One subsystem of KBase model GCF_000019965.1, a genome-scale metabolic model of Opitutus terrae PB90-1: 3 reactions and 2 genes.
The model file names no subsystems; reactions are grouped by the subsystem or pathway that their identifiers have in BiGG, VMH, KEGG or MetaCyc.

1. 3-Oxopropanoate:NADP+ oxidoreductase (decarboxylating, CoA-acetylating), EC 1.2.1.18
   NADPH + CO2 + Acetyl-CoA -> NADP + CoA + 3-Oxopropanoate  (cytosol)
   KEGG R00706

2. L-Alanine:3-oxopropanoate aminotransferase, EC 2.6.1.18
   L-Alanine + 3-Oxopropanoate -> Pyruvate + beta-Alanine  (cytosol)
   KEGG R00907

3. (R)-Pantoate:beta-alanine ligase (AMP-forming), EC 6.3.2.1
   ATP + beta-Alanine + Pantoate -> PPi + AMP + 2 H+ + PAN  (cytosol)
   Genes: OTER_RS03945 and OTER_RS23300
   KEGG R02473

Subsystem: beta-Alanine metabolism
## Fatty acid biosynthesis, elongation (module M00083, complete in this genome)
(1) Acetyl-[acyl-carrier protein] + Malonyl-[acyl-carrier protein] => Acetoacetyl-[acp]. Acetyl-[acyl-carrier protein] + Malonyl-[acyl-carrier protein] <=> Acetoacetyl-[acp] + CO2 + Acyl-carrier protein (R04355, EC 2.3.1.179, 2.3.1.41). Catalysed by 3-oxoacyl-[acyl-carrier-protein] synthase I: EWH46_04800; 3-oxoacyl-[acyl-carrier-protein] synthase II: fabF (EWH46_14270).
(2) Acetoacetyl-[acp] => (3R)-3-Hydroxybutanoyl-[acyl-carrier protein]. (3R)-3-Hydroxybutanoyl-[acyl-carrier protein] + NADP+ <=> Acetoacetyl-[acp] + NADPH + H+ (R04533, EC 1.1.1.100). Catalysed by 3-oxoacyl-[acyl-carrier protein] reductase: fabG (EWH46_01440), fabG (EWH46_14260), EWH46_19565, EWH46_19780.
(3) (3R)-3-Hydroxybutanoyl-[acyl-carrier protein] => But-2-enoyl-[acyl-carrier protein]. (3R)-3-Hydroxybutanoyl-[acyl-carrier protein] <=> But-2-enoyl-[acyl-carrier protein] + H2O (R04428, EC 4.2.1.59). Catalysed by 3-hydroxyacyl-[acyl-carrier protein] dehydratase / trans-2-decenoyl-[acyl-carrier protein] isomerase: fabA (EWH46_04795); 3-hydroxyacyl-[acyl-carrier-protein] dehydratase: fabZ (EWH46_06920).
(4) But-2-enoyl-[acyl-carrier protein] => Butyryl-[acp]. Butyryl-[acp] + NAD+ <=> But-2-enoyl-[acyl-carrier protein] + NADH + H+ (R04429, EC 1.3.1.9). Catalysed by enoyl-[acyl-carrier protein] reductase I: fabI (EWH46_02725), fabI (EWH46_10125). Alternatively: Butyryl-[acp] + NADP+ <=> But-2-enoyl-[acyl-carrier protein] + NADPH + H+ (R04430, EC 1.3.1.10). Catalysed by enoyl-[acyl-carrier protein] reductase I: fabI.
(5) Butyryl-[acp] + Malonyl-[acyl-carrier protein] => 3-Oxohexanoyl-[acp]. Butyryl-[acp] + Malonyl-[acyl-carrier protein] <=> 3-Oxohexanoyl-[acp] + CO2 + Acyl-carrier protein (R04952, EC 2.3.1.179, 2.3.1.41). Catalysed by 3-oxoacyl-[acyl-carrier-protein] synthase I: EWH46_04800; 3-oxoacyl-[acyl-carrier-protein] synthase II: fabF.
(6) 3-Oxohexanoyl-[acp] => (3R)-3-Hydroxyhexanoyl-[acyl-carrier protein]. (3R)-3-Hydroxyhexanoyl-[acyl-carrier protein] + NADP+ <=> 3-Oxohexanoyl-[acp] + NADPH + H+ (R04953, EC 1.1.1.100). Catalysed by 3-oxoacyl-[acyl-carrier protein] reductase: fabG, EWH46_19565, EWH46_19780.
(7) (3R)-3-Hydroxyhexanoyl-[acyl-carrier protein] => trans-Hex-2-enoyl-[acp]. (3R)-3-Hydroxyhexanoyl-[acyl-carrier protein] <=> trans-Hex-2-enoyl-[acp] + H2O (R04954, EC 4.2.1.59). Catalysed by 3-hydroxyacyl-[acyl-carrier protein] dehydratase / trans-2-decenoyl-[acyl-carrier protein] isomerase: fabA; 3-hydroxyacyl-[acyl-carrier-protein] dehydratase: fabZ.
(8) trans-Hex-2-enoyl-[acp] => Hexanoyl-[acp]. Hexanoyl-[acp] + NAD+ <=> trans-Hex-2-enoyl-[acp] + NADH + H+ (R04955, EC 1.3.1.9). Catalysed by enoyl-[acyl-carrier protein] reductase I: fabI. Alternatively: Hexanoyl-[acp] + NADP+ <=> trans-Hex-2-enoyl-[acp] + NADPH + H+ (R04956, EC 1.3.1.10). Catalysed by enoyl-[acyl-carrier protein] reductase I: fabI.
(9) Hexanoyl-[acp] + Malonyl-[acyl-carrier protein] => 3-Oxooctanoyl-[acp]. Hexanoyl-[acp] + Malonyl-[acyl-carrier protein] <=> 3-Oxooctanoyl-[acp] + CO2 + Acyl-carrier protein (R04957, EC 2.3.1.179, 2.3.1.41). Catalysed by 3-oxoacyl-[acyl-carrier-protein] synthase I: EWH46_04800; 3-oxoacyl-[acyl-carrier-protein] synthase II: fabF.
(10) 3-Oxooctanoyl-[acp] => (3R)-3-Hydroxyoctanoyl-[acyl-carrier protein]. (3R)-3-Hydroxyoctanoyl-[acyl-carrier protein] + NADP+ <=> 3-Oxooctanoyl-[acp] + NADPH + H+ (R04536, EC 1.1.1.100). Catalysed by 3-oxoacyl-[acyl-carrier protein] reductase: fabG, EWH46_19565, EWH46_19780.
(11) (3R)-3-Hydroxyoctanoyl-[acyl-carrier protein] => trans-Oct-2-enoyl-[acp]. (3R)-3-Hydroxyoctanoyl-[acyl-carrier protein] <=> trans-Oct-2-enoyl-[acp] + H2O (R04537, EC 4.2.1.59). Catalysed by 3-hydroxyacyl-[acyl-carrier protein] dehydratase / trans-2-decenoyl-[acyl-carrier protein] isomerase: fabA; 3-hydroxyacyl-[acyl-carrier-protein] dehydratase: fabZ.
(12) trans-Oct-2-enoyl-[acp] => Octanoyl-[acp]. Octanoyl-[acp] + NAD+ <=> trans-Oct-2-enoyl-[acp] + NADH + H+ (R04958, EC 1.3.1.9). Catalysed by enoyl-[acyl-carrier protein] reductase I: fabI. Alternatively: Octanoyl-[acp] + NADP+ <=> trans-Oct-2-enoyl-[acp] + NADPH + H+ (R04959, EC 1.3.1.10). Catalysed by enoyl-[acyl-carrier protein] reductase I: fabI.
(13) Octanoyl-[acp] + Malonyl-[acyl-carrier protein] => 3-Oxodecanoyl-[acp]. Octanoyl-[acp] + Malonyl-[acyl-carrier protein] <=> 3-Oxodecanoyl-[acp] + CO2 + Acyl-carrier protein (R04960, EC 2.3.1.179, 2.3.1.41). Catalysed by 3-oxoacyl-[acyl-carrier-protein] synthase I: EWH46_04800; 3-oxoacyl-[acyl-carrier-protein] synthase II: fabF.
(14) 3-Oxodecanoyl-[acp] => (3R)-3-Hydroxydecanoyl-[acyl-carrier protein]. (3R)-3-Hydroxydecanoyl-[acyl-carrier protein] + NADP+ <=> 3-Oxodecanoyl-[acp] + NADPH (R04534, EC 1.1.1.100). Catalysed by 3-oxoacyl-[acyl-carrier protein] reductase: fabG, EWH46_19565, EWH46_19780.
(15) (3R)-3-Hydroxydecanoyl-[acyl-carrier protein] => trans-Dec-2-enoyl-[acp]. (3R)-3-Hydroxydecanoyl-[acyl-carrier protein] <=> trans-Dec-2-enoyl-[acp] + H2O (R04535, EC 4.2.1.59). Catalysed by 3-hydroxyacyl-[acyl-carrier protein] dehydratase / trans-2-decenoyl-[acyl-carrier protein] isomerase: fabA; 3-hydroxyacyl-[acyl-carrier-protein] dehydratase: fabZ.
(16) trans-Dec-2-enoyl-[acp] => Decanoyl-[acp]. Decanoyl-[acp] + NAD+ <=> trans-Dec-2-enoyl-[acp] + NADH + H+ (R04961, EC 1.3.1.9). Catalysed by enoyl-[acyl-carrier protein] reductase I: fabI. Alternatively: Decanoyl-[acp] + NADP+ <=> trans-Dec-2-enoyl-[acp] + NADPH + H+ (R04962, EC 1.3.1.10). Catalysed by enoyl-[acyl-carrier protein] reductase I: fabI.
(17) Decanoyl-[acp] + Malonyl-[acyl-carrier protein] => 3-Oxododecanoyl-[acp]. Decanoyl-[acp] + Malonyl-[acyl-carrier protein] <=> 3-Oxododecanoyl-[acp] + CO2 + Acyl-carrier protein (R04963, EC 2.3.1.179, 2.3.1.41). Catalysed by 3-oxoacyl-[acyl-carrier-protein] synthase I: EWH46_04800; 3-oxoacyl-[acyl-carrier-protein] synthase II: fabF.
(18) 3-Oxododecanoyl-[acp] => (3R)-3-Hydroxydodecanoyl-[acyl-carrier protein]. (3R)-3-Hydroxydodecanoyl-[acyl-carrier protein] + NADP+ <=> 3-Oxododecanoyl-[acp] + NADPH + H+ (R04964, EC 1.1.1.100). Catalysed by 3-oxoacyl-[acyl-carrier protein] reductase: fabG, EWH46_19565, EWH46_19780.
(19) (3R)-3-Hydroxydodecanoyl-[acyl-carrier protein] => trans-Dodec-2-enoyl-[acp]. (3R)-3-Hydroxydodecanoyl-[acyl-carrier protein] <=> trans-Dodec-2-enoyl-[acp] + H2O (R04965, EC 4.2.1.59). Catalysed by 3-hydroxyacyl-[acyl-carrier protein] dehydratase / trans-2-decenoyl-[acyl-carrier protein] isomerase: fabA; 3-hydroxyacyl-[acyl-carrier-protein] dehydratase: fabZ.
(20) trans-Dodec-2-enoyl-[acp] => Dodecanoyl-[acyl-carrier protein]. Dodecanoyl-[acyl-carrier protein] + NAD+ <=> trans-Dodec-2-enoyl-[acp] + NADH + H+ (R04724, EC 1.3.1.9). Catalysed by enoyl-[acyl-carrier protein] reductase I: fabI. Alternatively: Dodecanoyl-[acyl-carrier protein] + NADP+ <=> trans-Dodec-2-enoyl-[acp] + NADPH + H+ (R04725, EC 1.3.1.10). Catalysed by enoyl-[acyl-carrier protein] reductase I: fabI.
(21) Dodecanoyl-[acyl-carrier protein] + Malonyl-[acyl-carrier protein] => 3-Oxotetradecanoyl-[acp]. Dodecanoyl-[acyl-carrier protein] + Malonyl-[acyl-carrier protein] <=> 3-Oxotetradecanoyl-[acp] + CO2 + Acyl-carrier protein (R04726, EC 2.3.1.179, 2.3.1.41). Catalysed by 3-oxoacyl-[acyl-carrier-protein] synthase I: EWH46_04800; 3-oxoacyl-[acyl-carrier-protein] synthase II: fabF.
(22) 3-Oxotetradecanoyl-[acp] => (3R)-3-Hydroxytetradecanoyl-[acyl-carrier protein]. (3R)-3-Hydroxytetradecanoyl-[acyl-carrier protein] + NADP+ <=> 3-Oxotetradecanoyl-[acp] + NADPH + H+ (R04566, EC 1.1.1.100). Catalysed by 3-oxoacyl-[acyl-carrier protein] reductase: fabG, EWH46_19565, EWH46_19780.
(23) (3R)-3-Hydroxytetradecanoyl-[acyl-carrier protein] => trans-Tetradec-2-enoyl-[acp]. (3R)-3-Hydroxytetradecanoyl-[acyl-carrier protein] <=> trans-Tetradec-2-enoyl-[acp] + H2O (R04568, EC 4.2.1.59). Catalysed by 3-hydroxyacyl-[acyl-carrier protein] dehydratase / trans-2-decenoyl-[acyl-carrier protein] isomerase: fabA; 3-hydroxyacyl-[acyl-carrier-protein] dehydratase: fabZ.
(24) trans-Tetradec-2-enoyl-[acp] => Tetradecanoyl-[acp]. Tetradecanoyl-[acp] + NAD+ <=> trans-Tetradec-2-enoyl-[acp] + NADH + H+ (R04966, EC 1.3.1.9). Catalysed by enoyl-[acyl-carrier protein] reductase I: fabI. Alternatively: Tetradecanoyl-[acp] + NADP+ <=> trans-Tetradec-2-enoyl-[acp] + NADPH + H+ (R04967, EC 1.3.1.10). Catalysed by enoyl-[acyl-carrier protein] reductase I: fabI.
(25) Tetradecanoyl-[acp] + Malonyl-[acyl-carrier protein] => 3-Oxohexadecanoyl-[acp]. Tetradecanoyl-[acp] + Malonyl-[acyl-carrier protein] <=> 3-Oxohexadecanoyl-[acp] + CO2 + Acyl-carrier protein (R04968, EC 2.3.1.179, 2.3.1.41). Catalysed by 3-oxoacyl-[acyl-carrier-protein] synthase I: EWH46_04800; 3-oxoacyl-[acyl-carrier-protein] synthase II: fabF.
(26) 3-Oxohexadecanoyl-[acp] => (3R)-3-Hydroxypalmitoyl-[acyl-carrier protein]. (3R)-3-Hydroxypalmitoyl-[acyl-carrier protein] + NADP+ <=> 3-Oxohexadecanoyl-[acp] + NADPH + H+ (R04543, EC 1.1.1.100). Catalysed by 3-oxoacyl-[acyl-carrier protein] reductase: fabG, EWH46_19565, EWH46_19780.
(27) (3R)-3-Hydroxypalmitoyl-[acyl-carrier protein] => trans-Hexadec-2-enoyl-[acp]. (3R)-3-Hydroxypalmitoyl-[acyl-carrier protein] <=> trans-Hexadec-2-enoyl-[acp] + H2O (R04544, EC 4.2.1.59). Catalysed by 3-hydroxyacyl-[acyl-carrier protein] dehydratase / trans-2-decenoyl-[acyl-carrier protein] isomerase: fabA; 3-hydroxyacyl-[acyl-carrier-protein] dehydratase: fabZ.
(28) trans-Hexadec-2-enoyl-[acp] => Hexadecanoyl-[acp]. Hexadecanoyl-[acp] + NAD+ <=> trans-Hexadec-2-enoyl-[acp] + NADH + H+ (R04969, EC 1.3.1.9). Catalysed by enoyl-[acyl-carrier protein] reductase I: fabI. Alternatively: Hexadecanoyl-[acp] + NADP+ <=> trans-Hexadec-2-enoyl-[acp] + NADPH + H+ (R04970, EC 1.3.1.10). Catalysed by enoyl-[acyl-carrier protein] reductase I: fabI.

**What the exercise asks**
Only the lines from the first line of the records through the line containing "Subsystem: beta-Alanine metabolism" should be repeated, exactly as they appear.

**Task result**
One subsystem of KBase model GCF_000019965.1, a genome-scale metabolic model of Opitutus terrae PB90-1: 3 reactions and 2 genes.
The model file names no subsystems; reactions are grouped by the subsystem or pathway that their identifiers have in BiGG, VMH, KEGG or MetaCyc.

1. 3-Oxopropanoate:NADP+ oxidoreductase (decarboxylating, CoA-acetylating), EC 1.2.1.18
   NADPH + CO2 + Acetyl-CoA -> NADP + CoA + 3-Oxopropanoate  (cytosol)
   KEGG R00706

2. L-Alanine:3-oxopropanoate aminotransferase, EC 2.6.1.18
   L-Alanine + 3-Oxopropanoate -> Pyruvate + beta-Alanine  (cytosol)
   KEGG R00907

3. (R)-Pantoate:beta-alanine ligase (AMP-forming), EC 6.3.2.1
   ATP + beta-Alanine + Pantoate -> PPi + AMP + 2 H+ + PAN  (cytosol)
   Genes: OTER_RS03945 and OTER_RS23300
   KEGG R02473

Subsystem: beta-Alanine metabolism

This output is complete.